А женщины!.. Толстухи, прожорливые, будто озерные карпы, но и сухощаво-анемичные ксантиппы. И фарфорово-изящные красавицы, точно тщившиеся переспорить по части красоты и свежести все цветы природы, но в душе алчно-ненасытные, ни дать ни взять запасливые хомячихи. Женщины Парижа! Потаскухи, законченные дуры, блестящие ораторши, добрячки, одиночки, надувальщицы, отчаявшиеся, грубоватые и дебелые фабричные работницы и равнодушные ко всему постельные дамы. Награжденные триппером куртизанки, сифилисные проститутки, бесчисленные старухи, проницательные наблюдательницы.

Мужчины, женщины Парижа — они все тщеславны, и я сам не исключение. Рослый, стройный и широкоплечий, я забочусь о ежедневном бритье и питаю склонность к плотным тканям. Мои костюмы и сорочки всегда источают цитрусово-бергамотный аромат одеколона «Жан Мари Фарина», он неизменно ассоциируется с опрятностью и свежестью. Сам Наполеон предпочел его, презрев все остальные.

«Он помогал ему завоевать сердца польских графинь, а мне — позабыть о моем шраме».

Так я имею обыкновение отвечать тем, кто расспрашивает меня по части благоухания; при этом притворно-равнодушным жестом я касаюсь правой щеки — намек собеседнику, что это, мол, не только шрам на щеке, но и на сердце.

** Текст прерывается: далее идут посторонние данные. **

Pathway: Metabolic pathways - Mucilaginibacter saanensis
KEGG pathway msae01100
Organism: Mucilaginibacter saanensis (Prokaryotes > Bacteria > Bacteroidota > Mucilaginibacter)
Only part of this genome's gene assignments is listed here.
Class: Pathway map

[Glycine cleavage system (module M00621, partly present)]
Step 1: Glycine + Lipoylprotein <=> [Protein]-S8-aminomethyldihydrolipoyllysine + CO2. Reaction R03425. No gene of this genome is placed on this step.
Step 2: [Protein]-S8-aminomethyldihydrolipoyllysine + Tetrahydrofolate <=> Dihydrolipoylprotein + 5,10-Methylenetetrahydrofolate + Ammonia (R04125, EC 2.1.2.10). Catalysed by glycine cleavage system T protein (aminomethyltransferase): gcvT (HDF21_09395).
Step 3: Dihydrolipoylprotein <=> Lipoylprotein. Dihydrolipoylprotein + NAD+ <=> Lipoylprotein + NADH + H+ (R03815, EC 1.8.1.4). Catalysed by dihydrolipoyl dehydrogenase: lpdA (HDF21_05515).
Step 4: From the substrate of step 2: Glycine + Tetrahydrofolate <=> Ammonia + 5,10-Methylenetetrahydrofolate. Glycine + Tetrahydrofolate + NAD+ <=> 5,10-Methylenetetrahydrofolate + Ammonia + CO2 + NADH + H+ (R01221, EC 1.4.1.27). Catalysed by dihydrolipoyl dehydrogenase: lpdA; glycine cleavage system T protein (aminomethyltransferase): gcvT.

[Methionine degradation (module M00035, partly present)]
Step 1: L-Methionine <=> S-Adenosyl-L-methionine. Orthophosphate + Diphosphate + S-Adenosyl-L-methionine <=> ATP + L-Methionine + H2O (R00177, EC 2.5.1.6). Catalysed by S-adenosylmethionine synthetase: metK (HDF21_11500).
Step 2: S-Adenosyl-L-methionine <=> S-Adenosyl-L-homocysteine. Reaction R04858. No gene of this genome is placed on this step.
Step 3: S-Adenosyl-L-homocysteine <=> L-Homocysteine. S-Adenosyl-L-homocysteine + H2O <=> Adenosine + L-Homocysteine (R00192, EC 3.13.2.1). Catalysed by adenosylhomocysteinase: ahcY (HDF21_10955).
Step 4: L-Serine + L-Homocysteine <=> L-Cystathionine. Reaction R01290. No gene of this genome is placed on this step.

[Further reactions]
* Acetyl-CoA <=> Malonyl-CoA. ATP + Acetyl-CoA + HCO3- <=> ADP + Orthophosphate + Malonyl-CoA (R00742, EC 6.4.1.2). Catalysed by acetyl-CoA carboxylase, biotin carboxylase subunit: accC (HDF21_07270); acetyl-CoA carboxylase carboxyl transferase subunit beta: accD (HDF21_22245).
* (R)-Methylmalonyl-CoA <=> Succinyl-CoA (R00833, EC 5.4.99.2). Catalysed by methylmalonyl-CoA mutase, N-terminal domain: HDF21_11020.
* Fumarate <=> (S)-Malate. (S)-Malate <=> Fumarate + H2O (R01082, EC 4.2.1.2). Catalysed by fumarate hydratase, class II: fumC (HDF21_09495).
* Succinate <=> Succinyl-CoA. ATP + Succinate + CoA <=> ADP + Orthophosphate + Succinyl-CoA (R00405, EC 6.2.1.5). Catalysed by succinyl-CoA synthetase alpha subunit: sucD (HDF21_14015); succinyl-CoA synthetase beta subunit: sucC (HDF21_16450).
* Pyruvate <=> (S)-2-Acetolactate. (S)-2-Acetolactate + CO2 <=> 2 Pyruvate (R00226, EC 2.2.1.6). Catalysed by acetolactate synthase I/III small subunit: ilvN (HDF21_04435).
* 2-Oxobutanoate <=> (S)-2-Aceto-2-hydroxybutanoate. Pyruvate + 2-Oxobutanoate <=> (S)-2-Aceto-2-hydroxybutanoate + CO2 (R08648, EC 2.2.1.6). Catalysed by acetolactate synthase I/III small subunit: ilvN.
* Uroporphyrinogen III <=> Coproporphyrinogen III. Uroporphyrinogen III <=> Coproporphyrinogen III + 4 CO2 (R03197, EC 4.1.1.37). Catalysed by uroporphyrinogen decarboxylase: hemE (HDF21_04500).
* L-Tyrosine <=> Iminoglycine. L-Tyrosine + S-Adenosyl-L-methionine + Reduced acceptor <=> Iminoglycine + 4-Cresol + 5'-Deoxyadenosine + L-Methionine + Acceptor (R10246, EC 4.1.99.19). Catalysed by 2-iminoacetate synthase: thiH (HDF21_26345).
* L-Homocysteine <=> L-Methionine. 5-Methyltetrahydropteroyltri-L-glutamate + L-Homocysteine <=> Tetrahydropteroyltri-L-glutamate + L-Methionine (R04405, EC 2.1.1.14). Catalysed by 5-methyltetrahydropteroyltriglutamate--homocysteine methyltransferase: metE (HDF21_22770).
* Enzyme N6-(dihydrolipoyl)lysine <=> Enzyme N6-(lipoyl)lysine. Enzyme N6-(dihydrolipoyl)lysine + NAD+ <=> Enzyme N6-(lipoyl)lysine + NADH + H+ (R07618, EC 1.8.1.4). Catalysed by dihydrolipoyl dehydrogenase: lpdA.
* L-Citrulline + L-Aspartate <=> N-(L-Arginino)succinate. ATP + L-Citrulline + L-Aspartate <=> AMP + Diphosphate + N-(L-Arginino)succinate (R01954, EC 6.3.4.5). Catalysed by argininosuccinate synthase: argG (HDF21_25460).
* Acetate <=> Acetyl-CoA. ATP + Acetate + CoA <=> AMP + Diphosphate + Acetyl-CoA (R00235, EC 6.2.1.1). Catalysed by acetyl-CoA synthetase: acs (HDF21_11790).
* L-Glutamine <=> Carbamoyl phosphate. 2 ATP + L-Glutamine + HCO3- + H2O <=> 2 ADP + Orthophosphate + L-Glutamate + Carbamoyl phosphate (R00575, EC 6.3.5.5). Catalysed by carbamoyl-phosphate synthase large subunit: carB (HDF21_06320); carbamoyl-phosphate synthase small subunit: carA (HDF21_05365).
* Urocanate <=> 4-Imidazolone-5-propanoate. 4-Imidazolone-5-propanoate <=> Urocanate + H2O (R02914, EC 4.2.1.49). Catalysed by urocanate hydratase: hutU (HDF21_13300).
* L-Threonine <=> 2-Oxobutanoate. L-Threonine <=> 2-Oxobutanoate + Ammonia (R00996, EC 4.3.1.19). Catalysed by threonine dehydratase: ilvA (HDF21_04475).
* Dehypoxanthine futalosine <=> Cyclic dehypoxanthine futalosine. Dehypoxanthine futalosine + S-Adenosyl-L-methionine <=> Cyclic dehypoxanthine futalosine + 5'-Deoxyadenosine + L-Methionine (R08588, EC 1.21.98.1). Catalysed by cyclic dehypoxanthinyl futalosine synthase: mqnC (HDF21_00735).
* D-Fructose 6-phosphate <=> D-Glucosamine 6-phosphate. L-Glutamine + D-Fructose 6-phosphate <=> L-Glutamate + D-Glucosamine 6-phosphate (R00768, EC 2.6.1.16). Catalysed by glutamine---fructose-6-phosphate transaminase (isomerizing): glmS (HDF21_05125), glmS (HDF21_06355).
* UDP-N-acetyl-alpha-D-glucosamine <=> UDP-N-acetyl-3-(1-carboxyvinyl)-D-glucosamine. Phosphoenolpyruvate + UDP-N-acetyl-alpha-D-glucosamine <=> UDP-N-acetyl-3-(1-carboxyvinyl)-D-glucosamine + Orthophosphate (R00660, EC 2.5.1.7). Catalysed by UDP-N-acetylglucosamine 1-carboxyvinyltransferase: murA (HDF21_18000).
* Iminoaspartate <=> Quinolinate. Quinolinate + 2 H2O + Orthophosphate <=> Iminoaspartate + Glycerone phosphate (R04292, EC 2.5.1.72). Catalysed by quinolinate synthase: nadA (HDF21_08745).
* L-Aspartate <=> beta-Alanine. L-Aspartate <=> beta-Alanine + CO2 (R00489, EC 4.1.1.11). Catalysed by aspartate 1-decarboxylase: panD (HDF21_06335).
* L-Serine <=> Pyruvate. L-Serine <=> Pyruvate + Ammonia (R00220, EC 4.3.1.19). Catalysed by threonine dehydratase: ilvA.
* GDP-mannose <=> GDP-4-dehydro-6-deoxy-D-mannose. GDP-mannose <=> GDP-4-dehydro-6-deoxy-D-mannose + H2O (R00888, EC 4.2.1.47). Catalysed by GDPmannose 4,6-dehydratase: gmd (HDF21_12740).
* Xanthosine 5'-phosphate <=> GMP. ATP + Xanthosine 5'-phosphate + Ammonia <=> AMP + Diphosphate + GMP (R01230, EC 6.3.5.2). Catalysed by GMP synthase (glutamine-hydrolysing): guaA (HDF21_14750).
* Xanthosine 5'-phosphate <=> GMP. ATP + Xanthosine 5'-phosphate + L-Glutamine + H2O <=> AMP + Diphosphate + GMP + L-Glutamate (R01231, EC 6.3.5.2). Catalysed by GMP synthase (glutamine-hydrolysing): guaA.
* UMP <=> UDP. ATP + UMP <=> ADP + UDP (R00158, EC 2.7.4.22). Catalysed by uridylate kinase: pyrH (HDF21_10900).
* Ubiquinone + NADH + H+ => Ubiquinol + NAD+. Ubiquinone + NADH + H+ + 4 H+ <=> Ubiquinol + NAD+ + 4 H+ (R11945, EC 7.1.1.2). Catalysed by NADH-quinone oxidoreductase subunit F: nuoF (HDF21_11570); NADH-quinone oxidoreductase subunit H: nuoH (HDF21_11580).
* 2-Oxoadipate <=> Glutaryl-CoA. 2-Oxoadipate + CoA + NAD+ <=> Glutaryl-CoA + CO2 + NADH + H+ (R01933, EC 1.2.1.-). Catalysed by dihydrolipoyl dehydrogenase: lpdA.
* L-Glutamate <=> L-Glutamine. L-Glutamine + H2O <=> L-Glutamate + Ammonia (R00256, EC 6.3.5.5). Catalysed by carbamoyl-phosphate synthase large subunit: carB; carbamoyl-phosphate synthase small subunit: carA.
* Glycine <=> L-2-Amino-3-oxobutanoic acid. Acetyl-CoA + Glycine <=> CoA + L-2-Amino-3-oxobutanoic acid (R00371, EC 2.3.1.29). Catalysed by glycine C-acetyltransferase: kbl (HDF21_11195).
* Acetate <=> Acetyl adenylate. ATP + Acetate <=> Diphosphate + Acetyl adenylate (R00316, EC 6.2.1.1). Catalysed by acetyl-CoA synthetase: acs.
* Acetyl adenylate <=> Acetyl-CoA. Acetyl adenylate + CoA <=> AMP + Acetyl-CoA (R00236, EC 6.2.1.1). Catalysed by acetyl-CoA synthetase: acs.
* Pyruvate <=> Acetyl-CoA. Pyruvate + CoA + NAD+ <=> Acetyl-CoA + CO2 + NADH + H+ (R00209, EC 1.2.1.104). Catalysed by dihydrolipoyl dehydrogenase: lpdA.
* 2-Oxoglutarate <=> Succinyl-CoA. 2-Oxoglutarate + CoA + NAD+ <=> Succinyl-CoA + CO2 + NADH + H+ (R08549, EC 1.2.1.105). Catalysed by dihydrolipoyl dehydrogenase: lpdA.
* Mandelonitrile <=> Prunasin. Prunasin + H2O <=> Mandelonitrile + D-Glucose (R02558, EC 3.2.1.21). Catalysed by beta-glucosidase: HDF21_22480.
* Prunasin <=> Amygdalin. Prunasin + D-Glucose <=> Amygdalin + H2O (R02985, EC 3.2.1.21). Catalysed by beta-glucosidase: HDF21_22480.
* Quercetin <=> Isoquercitrin. Isoquercitrin + H2O <=> Quercetin + beta-D-Glucose (R13065, EC 3.2.1.21). Catalysed by beta-glucosidase: HDF21_22480.
* Itaconate <=> Itaconyl-CoA. ATP + Itaconate + CoA <=> ADP + Orthophosphate + Itaconyl-CoA (R02404, EC 6.2.1.5). Catalysed by succinyl-CoA synthetase alpha subunit: sucD; succinyl-CoA synthetase beta subunit: sucC.
* dCTP <=> dUTP. dCTP + H2O <=> dUTP + Ammonia (R02325, EC 3.5.4.13). Catalysed by dCTP deaminase: dcd (HDF21_12970).
* Uroporphyrinogen I <=> Coproporphyrinogen I. Uroporphyrinogen I <=> Coproporphyrinogen I + 4 CO2 (R04972, EC 4.1.1.37). Catalysed by uroporphyrinogen decarboxylase: hemE.
* Cellobiose <=> D-Glucose. Cellobiose + H2O <=> 2 D-Glucose (R00306, EC 3.2.1.21). Catalysed by beta-glucosidase: HDF21_22480.
* Cellodextrin <=> Cellobiose. Cellodextrin + (n-2) H2O <=> (n-2) D-Glucose + Cellobiose (R02887, EC 3.2.1.21). Catalysed by beta-glucosidase: HDF21_22480.
* beta-D-Glucoside <=> D-Glucose. beta-D-Glucoside + H2O <=> D-Glucose + ROH (R03527, EC 3.2.1.21). Catalysed by beta-glucosidase: HDF21_22480.
* Naringenin <=> Naringenin 7-O-beta-D-glucoside. Naringenin 7-O-beta-D-glucoside + H2O <=> Naringenin + beta-D-Glucose (R13081, EC 3.2.1.21). Catalysed by beta-glucosidase: HDF21_22480.
* (S)-4-Hydroxymandelonitrile <=> Dhurrin. Dhurrin + H2O <=> (S)-4-Hydroxymandelonitrile + beta-D-Glucose (R10035, EC 3.2.1.21). Catalysed by beta-glucosidase: HDF21_22480.
* Propanoate <=> Propanoyl-CoA. ATP + Propanoate + CoA <=> AMP + Diphosphate + Propanoyl-CoA (R00925, EC 6.2.1.1). Catalysed by acetyl-CoA synthetase: acs.
* Carbamate <=> Carbamoyl phosphate. ATP + Carbamate <=> ADP + Carbamoyl phosphate (R01395, EC 6.3.5.5). Catalysed by carbamoyl-phosphate synthase large subunit: carB; carbamoyl-phosphate synthase small subunit: carA.
* Selenohomocysteine <=> L-Selenomethionine. Selenohomocysteine + 5-Methyltetrahydropteroyltri-L-glutamate <=> L-Selenomethionine + Tetrahydropteroyltri-L-glutamate (R09365, EC 2.1.1.14). Catalysed by 5-methyltetrahydropteroyltriglutamate--homocysteine methyltransferase: metE.
* Linamarin <=> Acetone cyanohydrin. Linamarin + H2O <=> Acetone cyanohydrin + beta-D-Glucose (R10040, EC 3.2.1.21). Catalysed by beta-glucosidase: HDF21_22480.
* Daidzin <=> Daidzein. Daidzin + H2O <=> Daidzein + beta-D-Glucose (R13051, EC 3.2.1.21). Catalysed by beta-glucosidase: HDF21_22480.

[Other genes on the map]
* atpA (HDF21_05570): F-type H+/Na+-transporting ATPase subunit alpha [K02111; EC 7.1.2.2, 7.2.2.1]
* atpD (HDF21_04415): F-type H+/Na+-transporting ATPase subunit beta [K02112; EC 7.1.2.2, 7.2.2.1]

Но что меня на самом деле отличает от других, так это мое воистину поэтическое красноречие, в полной мере раскрывающееся, лишь когда на помощь голосовым интонациям приходят и глаза. Мария Тереза полагает, что мои глаза — каштанового оттенка, но все же чуть светлее, а именно ореховые. Не стану судить, так ли это, но, поскольку природе угодно было наградить меня даром гипнотического внушения, этот цвет глаз подходит мне. Обладая бархатисто-нежным, проникновенно-магическим голосом, «будто переливы темных тонов драгоценных камней» — по выражению Марии Терезы, — я как нельзя лучше подхожу для внушения.

Короче говоря, в ту пору лета года 1822-го мне было уготовано стать великим психиатром — с практикой на бульварах, дюжиной ассистентов, собственным выездом и красавицей супругой. Однако истина такова: мое столь ценимое умалишенными мягкосердечие и груз, тяжким бременем лежавший на сердце, не позволяли и думать о карьере. В свои тридцать лет я был заурядным психиатришкой, негусто зарабатывавшим, немного тратившим и занимавшимся в тот август 1822 года главным образом тем, чтобы пристроить в подходящее издательство путеводитель для гурманов.

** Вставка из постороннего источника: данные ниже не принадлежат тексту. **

Pathway: Biosynthesis of various plant secondary metabolites - Geobacillus sp. LC300
KEGG pathway gel00999
Organism: Geobacillus sp. LC300 (Prokaryotes > Bacteria > Bacilli > Geobacillus)
Only part of this genome's gene assignments is listed here.
Class: Metabolism > Biosynthesis of other secondary metabolites

Reactions
  L-Methionine => S-Adenosyl-L-methionine. Orthophosphate + Diphosphate + S-Adenosyl-L-methionine <=> ATP + L-Methionine + H2O (R00177, EC 2.5.1.6). Catalysed by S-adenosylmethionine synthetase: IB49_06120.
- Acetate <=> Acetyl-CoA. ATP + Acetate + CoA <=> AMP + Diphosphate + Acetyl-CoA (R00235, EC 6.2.1.1). Catalysed by acetyl-CoA synthetase: acs (C4E04_01760), C4E04_06015.
- L-Gulonate <=> L-Gulono-1,4-lactone. L-Gulono-1,4-lactone + H2O <=> L-Gulonate (R02933, EC 3.1.1.17). Catalysed by gluconolactonase: C4E04_07580.
- 5,10-Methylenetetrahydrofolate <=> 5-Methyltetrahydrofolate. 5-Methyltetrahydrofolate + NAD+ <=> 5,10-Methylenetetrahydrofolate + NADH + H+ (R07168, EC 1.5.1.54). Catalysed by methylenetetrahydrofolate reductase (NADH): metF (C4E04_06465).
- 2-trans,6-trans-Farnesal <=> Farnesoic acid. 2-trans,6-trans-Farnesal + NAD+ + H2O <=> Farnesoic acid + NADH + H+ (R08146, EC 1.2.1.3). Catalysed by aldehyde dehydrogenase (NAD+): C4E04_07795, C4E04_14285, C4E04_15405.
- 3-Ureidopropionate <=> beta-Alanine. 3-Ureidopropionate + H2O <=> beta-Alanine + CO2 + Ammonia (R00905, EC 3.5.1.6). Catalysed by beta-ureidopropionase / N-carbamoyl-L-amino-acid hydrolase: C4E04_04205, C4E04_14295.
- (R)-3-Ureidoisobutyrate <=> (R)-3-Amino-2-methylpropanoate. (R)-3-Ureidoisobutyrate + H2O <=> (R)-3-Amino-2-methylpropanoate + CO2 + Ammonia (R04666, EC 3.5.1.6). Catalysed by beta-ureidopropionase / N-carbamoyl-L-amino-acid hydrolase: C4E04_04205, C4E04_14295.
- Pimeloyl-[acyl-carrier protein] <=> 8-Amino-7-oxononanoate. Pimeloyl-[acyl-carrier protein] + L-Alanine <=> 8-Amino-7-oxononanoate + Acyl-carrier protein + CO2 (R10124, EC 2.3.1.47). Catalysed by 8-amino-7-oxononanoate synthase: C4E04_04150.
- Pimeloyl-CoA <=> 8-Amino-7-oxononanoate. Pimeloyl-CoA + L-Alanine <=> 8-Amino-7-oxononanoate + CoA + CO2 (R03210, EC 2.3.1.47). Catalysed by 8-amino-7-oxononanoate synthase: C4E04_04150.
- 5-Hydroxyisourate <=> 5-Hydroxy-2-oxo-4-ureido-2,5-dihydro-1H-imidazole-5-carboxylate. 5-Hydroxyisourate + H2O <=> 5-Hydroxy-2-oxo-4-ureido-2,5-dihydro-1H-imidazole-5-carboxylate (R06601, EC 3.5.2.17). Catalysed by 5-hydroxyisourate hydrolase: uraH (C4E04_07635).
- (S)-Allantoin <=> Allantoate. (S)-Allantoin + H2O <=> Allantoate (R02425, EC 3.5.2.5). Catalysed by allantoinase: C4E04_07640.
- L-Threonine <=> 2-Oxobutanoate. L-Threonine <=> 2-Oxobutanoate + Ammonia (R00996, EC 4.3.1.19). Catalysed by threonine dehydratase: C4E04_03210, C4E04_04255, C4E04_09605, eutB, C4E04_19855.
- S-Adenosyl-L-homocysteine <=> S-Ribosyl-L-homocysteine. S-Adenosyl-L-homocysteine + H2O <=> S-Ribosyl-L-homocysteine + Adenine (R00194, EC 3.2.2.9). Catalysed by adenosylhomocysteine nucleosidase: mtnN.
- 7,8-Dihydroneopterin 3'-triphosphate <=> 6-Pyruvoyltetrahydropterin. 7,8-Dihydroneopterin 3'-triphosphate <=> 6-Pyruvoyltetrahydropterin + Triphosphate (R04286, EC 4.2.3.12). Catalysed by 6-pyruvoyltetrahydropterin/6-carboxytetrahydropterin synthase: C4E04_00425.
- N-Acetyl-D-mannosamine <=> N-Acetyl-D-mannosamine 6-phosphate. ATP + N-Acetyl-D-mannosamine <=> ADP + N-Acetyl-D-mannosamine 6-phosphate (R02705, EC 2.7.1.60). Catalysed by N-acetylmannosamine-6-phosphate 2-epimerase / N-acetylmannosamine kinase: C4E04_17830.
- (2R)-3-Sulfolactate <=> 3-Sulfopyruvate. (2R)-3-Sulfolactate + NAD+ <=> 3-Sulfopyruvate + NADH + H+ (R07136, EC 1.1.1.37). Catalysed by malate dehydrogenase: mdh.
- 3-Oxopropanoate <=> Acetyl-CoA. 3-Oxopropanoate + CoA + NAD+ <=> Acetyl-CoA + CO2 + NADH + H+ (R00705, EC 1.2.1.18, 1.2.1.27). Catalysed by malonate-semialdehyde dehydrogenase (acetylating) / methylmalonate-semialdehyde dehydrogenase: mmsA (C4E04_18835).
- 3-Oxopropanoate <=> Acetyl-CoA. 3-Oxopropanoate + CoA + NADP+ <=> Acetyl-CoA + CO2 + NADPH + H+ (R00706, EC 1.2.1.18). Catalysed by malonate-semialdehyde dehydrogenase (acetylating) / methylmalonate-semialdehyde dehydrogenase: mmsA.
- O-Phospho-L-homoserine <=> L-Threonine. O-Phospho-L-homoserine + H2O <=> L-Threonine + Orthophosphate (R01466, EC 4.2.3.1). Catalysed by threonine synthase: C4E04_14845.
- L-Ribulose 5-phosphate <=> D-Xylulose 5-phosphate (R05850, EC 5.1.3.4). Catalysed by L-ribulose-5-phosphate 4-epimerase: araD (C4E04_06145).
- D-Galacturonate <=> D-Tagaturonate (R01983, EC 5.3.1.12). Catalysed by glucuronate isomerase: C4E04_15725.
- Acetoacetate <=> (R)-3-Hydroxybutanoate. (R)-3-Hydroxybutanoate + NAD+ <=> Acetoacetate + NADH + H+ (R01361, EC 1.1.1.30). Catalysed by 3-hydroxybutyrate dehydrogenase: C4E04_15670.
- Uracil <=> (Z)-3-Ureidoacrylate peracid. Uracil + Reduced FMN + Oxygen <=> (Z)-3-Ureidoacrylate peracid + FMN (R09936, EC 1.14.99.46). Catalysed by flavin reductase: C4E04_12870.
- 3-Aminopropanal <=> beta-Alanine. 3-Aminopropanal + NAD+ + H2O <=> beta-Alanine + NADH + H+ (R00904, EC 1.2.1.3). Catalysed by aldehyde dehydrogenase (NAD+): C4E04_07795, C4E04_14285, C4E04_15405.
- 1D-myo-Inositol 3-phosphate <=> myo-Inositol. 1D-myo-Inositol 3-phosphate + H2O <=> myo-Inositol + Orthophosphate (R01187, EC 3.1.3.25). Catalysed by myo-inositol-1(or 4)-monophosphatase: C4E04_15185, C4E04_15310, C4E04_15330, C4E04_16475, C4E04_17255.
- gamma-L-Glutamylputrescine <=> gamma-Glutamyl-gamma-aminobutyraldehyde. gamma-L-Glutamylputrescine + H2O + Oxygen <=> gamma-Glutamyl-gamma-aminobutyraldehyde + Ammonia + Hydrogen peroxide (R07415, EC 1.4.3.-). Catalysed by gamma-glutamylputrescine oxidase: C4E04_16390.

Естественно, иногда у меня заводились девушки, в конце концов, я был человеком, не связавшим себя узами Гименея, но оскорбительное прозвище бабника мне явно не подходило. Другие коллеги, к примеру мой шеф Роже Коллар, были в этом смысле куда неразборчивее и инициативнее. Коллар не единожды бахвалился, что, дескать, не вылезает из злачных мест, где прилюдно, не снимая цилиндра и с сигарой во рту, ублажает распоследних уродин потаскух. Нет-нет, избави меня Бог от подобных забав, они явно не в моем вкусе! Впрочем, я не противоречил Коллару, когда он однажды заявил мне: «Нам, Петрус, бордели необходимы как воздух. Ибо, с одной стороны, визиты туда служат не столько удовлетворению похоти, сколько внутреннему раскрепощению и обретению себя, и, второе, они — необходимое средство выжить в этом бедламе под названием лечебница „Милосердные братья“, иными словами, чтобы самому не угодить в умалишенные».